- [The problem]: In the listing below, the lines starting with the line with "MAR05281 | apoE" and going on through the line with "MAR05283 | apoA1" are to be reproduced exactly, and only those.

- [Given information]:
+++++

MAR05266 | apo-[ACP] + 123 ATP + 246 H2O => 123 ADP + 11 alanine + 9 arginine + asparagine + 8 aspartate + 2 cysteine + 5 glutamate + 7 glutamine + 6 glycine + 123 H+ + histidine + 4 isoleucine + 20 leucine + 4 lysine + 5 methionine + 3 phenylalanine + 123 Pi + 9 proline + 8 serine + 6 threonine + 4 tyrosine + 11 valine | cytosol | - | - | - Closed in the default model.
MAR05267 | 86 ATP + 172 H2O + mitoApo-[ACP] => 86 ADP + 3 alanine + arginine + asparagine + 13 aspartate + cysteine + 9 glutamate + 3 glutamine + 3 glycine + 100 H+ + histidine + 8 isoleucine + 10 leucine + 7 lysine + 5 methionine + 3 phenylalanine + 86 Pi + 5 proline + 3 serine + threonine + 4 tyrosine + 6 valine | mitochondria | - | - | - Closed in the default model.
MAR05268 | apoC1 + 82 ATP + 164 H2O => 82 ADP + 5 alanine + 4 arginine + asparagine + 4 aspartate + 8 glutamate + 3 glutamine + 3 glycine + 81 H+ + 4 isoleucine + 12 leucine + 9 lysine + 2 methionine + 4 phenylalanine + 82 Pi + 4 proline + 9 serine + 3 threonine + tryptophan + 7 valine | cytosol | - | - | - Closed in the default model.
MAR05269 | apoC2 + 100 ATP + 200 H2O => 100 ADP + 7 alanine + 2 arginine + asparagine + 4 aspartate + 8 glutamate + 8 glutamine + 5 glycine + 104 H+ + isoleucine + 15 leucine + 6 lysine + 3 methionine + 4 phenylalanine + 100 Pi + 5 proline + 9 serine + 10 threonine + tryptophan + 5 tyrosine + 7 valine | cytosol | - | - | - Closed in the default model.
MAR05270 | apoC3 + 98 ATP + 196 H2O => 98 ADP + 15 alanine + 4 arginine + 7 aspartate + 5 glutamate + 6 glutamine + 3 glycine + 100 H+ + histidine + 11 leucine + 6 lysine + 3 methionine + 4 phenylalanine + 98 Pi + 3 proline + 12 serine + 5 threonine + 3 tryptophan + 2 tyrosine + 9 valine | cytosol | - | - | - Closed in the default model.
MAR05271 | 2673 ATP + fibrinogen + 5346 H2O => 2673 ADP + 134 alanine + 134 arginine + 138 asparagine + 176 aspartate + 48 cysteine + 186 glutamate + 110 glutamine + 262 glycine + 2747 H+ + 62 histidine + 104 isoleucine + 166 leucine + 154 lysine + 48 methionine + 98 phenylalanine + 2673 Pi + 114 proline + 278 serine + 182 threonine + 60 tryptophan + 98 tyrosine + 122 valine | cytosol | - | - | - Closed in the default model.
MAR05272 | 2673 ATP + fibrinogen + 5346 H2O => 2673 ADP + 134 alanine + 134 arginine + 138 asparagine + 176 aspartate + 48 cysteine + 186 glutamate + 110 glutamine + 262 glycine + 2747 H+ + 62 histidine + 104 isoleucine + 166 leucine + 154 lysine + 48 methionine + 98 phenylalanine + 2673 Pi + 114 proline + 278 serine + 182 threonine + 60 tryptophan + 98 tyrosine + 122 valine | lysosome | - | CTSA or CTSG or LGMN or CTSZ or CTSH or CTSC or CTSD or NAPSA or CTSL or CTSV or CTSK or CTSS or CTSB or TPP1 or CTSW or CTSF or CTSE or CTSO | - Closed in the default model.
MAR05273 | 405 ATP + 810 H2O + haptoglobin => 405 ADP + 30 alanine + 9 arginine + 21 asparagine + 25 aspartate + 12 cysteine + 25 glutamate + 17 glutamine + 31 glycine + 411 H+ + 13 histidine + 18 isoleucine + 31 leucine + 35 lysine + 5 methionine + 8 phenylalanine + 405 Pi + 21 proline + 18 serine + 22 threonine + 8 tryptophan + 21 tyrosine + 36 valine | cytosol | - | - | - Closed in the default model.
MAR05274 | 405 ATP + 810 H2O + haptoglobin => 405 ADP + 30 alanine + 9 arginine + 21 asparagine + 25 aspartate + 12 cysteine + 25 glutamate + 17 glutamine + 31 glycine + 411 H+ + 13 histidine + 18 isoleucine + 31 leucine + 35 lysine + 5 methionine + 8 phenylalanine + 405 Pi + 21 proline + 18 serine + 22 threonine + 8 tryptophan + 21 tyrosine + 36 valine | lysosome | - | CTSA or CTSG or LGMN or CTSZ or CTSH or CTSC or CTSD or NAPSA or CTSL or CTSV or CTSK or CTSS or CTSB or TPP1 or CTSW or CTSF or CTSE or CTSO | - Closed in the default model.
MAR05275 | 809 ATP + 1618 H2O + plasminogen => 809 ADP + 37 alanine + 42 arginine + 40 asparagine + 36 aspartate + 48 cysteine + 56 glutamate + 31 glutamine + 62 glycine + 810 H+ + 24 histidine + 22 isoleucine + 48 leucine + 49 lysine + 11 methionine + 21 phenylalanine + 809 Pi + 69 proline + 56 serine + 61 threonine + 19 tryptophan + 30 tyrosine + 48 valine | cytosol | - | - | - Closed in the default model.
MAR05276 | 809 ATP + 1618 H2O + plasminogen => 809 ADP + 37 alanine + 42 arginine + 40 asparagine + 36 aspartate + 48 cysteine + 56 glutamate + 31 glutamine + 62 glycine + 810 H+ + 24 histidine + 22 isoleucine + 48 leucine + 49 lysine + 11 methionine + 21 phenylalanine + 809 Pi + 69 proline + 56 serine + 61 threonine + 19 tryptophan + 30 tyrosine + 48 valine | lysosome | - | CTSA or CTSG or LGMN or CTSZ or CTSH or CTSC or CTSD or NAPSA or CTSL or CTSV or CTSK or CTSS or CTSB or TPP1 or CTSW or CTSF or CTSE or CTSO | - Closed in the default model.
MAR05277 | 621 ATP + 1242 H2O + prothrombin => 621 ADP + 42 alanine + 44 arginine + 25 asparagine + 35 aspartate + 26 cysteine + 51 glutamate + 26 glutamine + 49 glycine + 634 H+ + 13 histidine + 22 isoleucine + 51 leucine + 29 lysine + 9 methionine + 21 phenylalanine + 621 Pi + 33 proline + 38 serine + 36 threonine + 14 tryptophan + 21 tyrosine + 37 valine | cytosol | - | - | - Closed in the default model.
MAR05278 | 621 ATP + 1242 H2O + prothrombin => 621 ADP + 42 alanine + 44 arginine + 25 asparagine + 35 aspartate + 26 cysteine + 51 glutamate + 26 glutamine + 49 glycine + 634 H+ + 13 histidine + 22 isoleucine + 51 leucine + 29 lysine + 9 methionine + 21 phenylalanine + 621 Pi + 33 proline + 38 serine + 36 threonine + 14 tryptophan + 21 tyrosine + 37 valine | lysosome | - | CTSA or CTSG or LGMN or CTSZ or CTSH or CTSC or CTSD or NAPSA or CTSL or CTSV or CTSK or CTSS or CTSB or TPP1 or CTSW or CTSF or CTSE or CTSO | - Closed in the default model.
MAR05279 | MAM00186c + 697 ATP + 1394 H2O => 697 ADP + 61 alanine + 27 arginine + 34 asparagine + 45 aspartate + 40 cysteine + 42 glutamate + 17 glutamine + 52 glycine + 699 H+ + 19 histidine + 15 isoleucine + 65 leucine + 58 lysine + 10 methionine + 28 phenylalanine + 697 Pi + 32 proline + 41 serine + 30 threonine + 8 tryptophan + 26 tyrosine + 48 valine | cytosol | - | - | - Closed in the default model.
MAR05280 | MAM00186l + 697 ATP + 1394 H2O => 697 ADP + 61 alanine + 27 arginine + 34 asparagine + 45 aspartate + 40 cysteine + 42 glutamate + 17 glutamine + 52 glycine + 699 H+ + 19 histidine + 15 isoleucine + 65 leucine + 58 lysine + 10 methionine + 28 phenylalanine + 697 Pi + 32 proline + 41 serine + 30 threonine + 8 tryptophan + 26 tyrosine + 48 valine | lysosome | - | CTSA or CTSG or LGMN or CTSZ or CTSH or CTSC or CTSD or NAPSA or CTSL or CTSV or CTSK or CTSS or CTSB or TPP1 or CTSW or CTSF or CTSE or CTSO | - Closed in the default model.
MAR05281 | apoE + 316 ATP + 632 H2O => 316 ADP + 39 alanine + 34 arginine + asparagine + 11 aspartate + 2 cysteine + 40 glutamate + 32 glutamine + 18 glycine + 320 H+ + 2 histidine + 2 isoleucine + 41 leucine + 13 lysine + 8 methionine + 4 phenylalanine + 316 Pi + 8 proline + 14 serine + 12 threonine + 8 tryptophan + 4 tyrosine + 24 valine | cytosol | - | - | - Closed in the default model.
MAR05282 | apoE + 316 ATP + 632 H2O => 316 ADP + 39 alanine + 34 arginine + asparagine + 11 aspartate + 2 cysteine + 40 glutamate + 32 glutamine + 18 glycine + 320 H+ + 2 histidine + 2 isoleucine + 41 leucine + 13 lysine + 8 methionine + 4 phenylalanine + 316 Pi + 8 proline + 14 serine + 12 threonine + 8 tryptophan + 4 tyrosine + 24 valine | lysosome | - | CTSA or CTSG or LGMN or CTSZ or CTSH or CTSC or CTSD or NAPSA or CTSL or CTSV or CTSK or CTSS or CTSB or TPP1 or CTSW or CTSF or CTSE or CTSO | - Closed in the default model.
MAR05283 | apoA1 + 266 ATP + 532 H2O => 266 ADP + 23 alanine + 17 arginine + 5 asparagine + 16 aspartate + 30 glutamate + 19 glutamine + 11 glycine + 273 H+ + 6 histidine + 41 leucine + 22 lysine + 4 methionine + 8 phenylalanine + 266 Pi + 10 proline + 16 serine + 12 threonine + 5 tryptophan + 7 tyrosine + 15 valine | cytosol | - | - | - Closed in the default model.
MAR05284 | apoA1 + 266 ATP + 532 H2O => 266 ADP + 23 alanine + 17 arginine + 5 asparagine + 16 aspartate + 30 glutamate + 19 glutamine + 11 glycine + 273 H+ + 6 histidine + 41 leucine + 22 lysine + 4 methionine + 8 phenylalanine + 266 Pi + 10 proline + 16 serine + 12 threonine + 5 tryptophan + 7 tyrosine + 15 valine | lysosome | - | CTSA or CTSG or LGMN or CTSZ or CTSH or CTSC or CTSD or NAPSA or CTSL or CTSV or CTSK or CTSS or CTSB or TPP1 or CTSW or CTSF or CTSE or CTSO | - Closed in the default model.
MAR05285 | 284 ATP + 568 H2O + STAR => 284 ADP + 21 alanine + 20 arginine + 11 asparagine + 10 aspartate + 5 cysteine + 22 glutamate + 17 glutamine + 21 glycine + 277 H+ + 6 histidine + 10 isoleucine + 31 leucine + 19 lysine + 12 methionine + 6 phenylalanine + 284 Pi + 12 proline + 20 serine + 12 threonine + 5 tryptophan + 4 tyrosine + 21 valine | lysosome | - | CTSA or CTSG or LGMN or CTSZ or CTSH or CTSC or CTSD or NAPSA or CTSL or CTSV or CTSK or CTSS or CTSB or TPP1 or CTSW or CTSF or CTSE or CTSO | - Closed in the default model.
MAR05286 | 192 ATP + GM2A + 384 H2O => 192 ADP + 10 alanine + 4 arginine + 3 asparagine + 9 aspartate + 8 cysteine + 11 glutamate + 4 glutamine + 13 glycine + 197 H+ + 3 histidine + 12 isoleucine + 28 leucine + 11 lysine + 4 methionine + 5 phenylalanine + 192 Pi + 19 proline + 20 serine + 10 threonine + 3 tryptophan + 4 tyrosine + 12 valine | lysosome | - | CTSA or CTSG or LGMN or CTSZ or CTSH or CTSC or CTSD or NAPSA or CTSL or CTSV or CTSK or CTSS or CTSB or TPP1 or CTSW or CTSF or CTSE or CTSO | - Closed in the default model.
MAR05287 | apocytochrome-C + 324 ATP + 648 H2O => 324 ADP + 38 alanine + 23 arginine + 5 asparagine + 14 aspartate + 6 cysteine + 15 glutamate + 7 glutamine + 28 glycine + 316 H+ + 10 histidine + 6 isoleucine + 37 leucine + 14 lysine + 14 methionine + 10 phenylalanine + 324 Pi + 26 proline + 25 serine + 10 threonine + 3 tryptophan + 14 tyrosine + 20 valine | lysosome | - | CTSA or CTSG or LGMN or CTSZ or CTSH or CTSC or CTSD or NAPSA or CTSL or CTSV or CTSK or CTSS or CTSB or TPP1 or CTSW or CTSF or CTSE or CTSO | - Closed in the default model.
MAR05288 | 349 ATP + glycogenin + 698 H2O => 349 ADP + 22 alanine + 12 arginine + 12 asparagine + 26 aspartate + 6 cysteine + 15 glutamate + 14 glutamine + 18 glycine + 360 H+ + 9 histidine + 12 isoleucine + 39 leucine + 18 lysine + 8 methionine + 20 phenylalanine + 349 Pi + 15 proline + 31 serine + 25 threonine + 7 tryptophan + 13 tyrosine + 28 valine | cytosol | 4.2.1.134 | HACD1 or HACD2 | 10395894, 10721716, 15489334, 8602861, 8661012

+++++

- [Exercise solution]:
MAR05281 | apoE + 316 ATP + 632 H2O => 316 ADP + 39 alanine + 34 arginine + asparagine + 11 aspartate + 2 cysteine + 40 glutamate + 32 glutamine + 18 glycine + 320 H+ + 2 histidine + 2 isoleucine + 41 leucine + 13 lysine + 8 methionine + 4 phenylalanine + 316 Pi + 8 proline + 14 serine + 12 threonine + 8 tryptophan + 4 tyrosine + 24 valine | cytosol | - | - | - Closed in the default model.
MAR05282 | apoE + 316 ATP + 632 H2O => 316 ADP + 39 alanine + 34 arginine + asparagine + 11 aspartate + 2 cysteine + 40 glutamate + 32 glutamine + 18 glycine + 320 H+ + 2 histidine + 2 isoleucine + 41 leucine + 13 lysine + 8 methionine + 4 phenylalanine + 316 Pi + 8 proline + 14 serine + 12 threonine + 8 tryptophan + 4 tyrosine + 24 valine | lysosome | - | CTSA or CTSG or LGMN or CTSZ or CTSH or CTSC or CTSD or NAPSA or CTSL or CTSV or CTSK or CTSS or CTSB or TPP1 or CTSW or CTSF or CTSE or CTSO | - Closed in the default model.
MAR05283 | apoA1 + 266 ATP + 532 H2O => 266 ADP + 23 alanine + 17 arginine + 5 asparagine + 16 aspartate + 30 glutamate + 19 glutamine + 11 glycine + 273 H+ + 6 histidine + 41 leucine + 22 lysine + 4 methionine + 8 phenylalanine + 266 Pi + 10 proline + 16 serine + 12 threonine + 5 tryptophan + 7 tyrosine + 15 valine | cytosol | - | - | - Closed in the default model.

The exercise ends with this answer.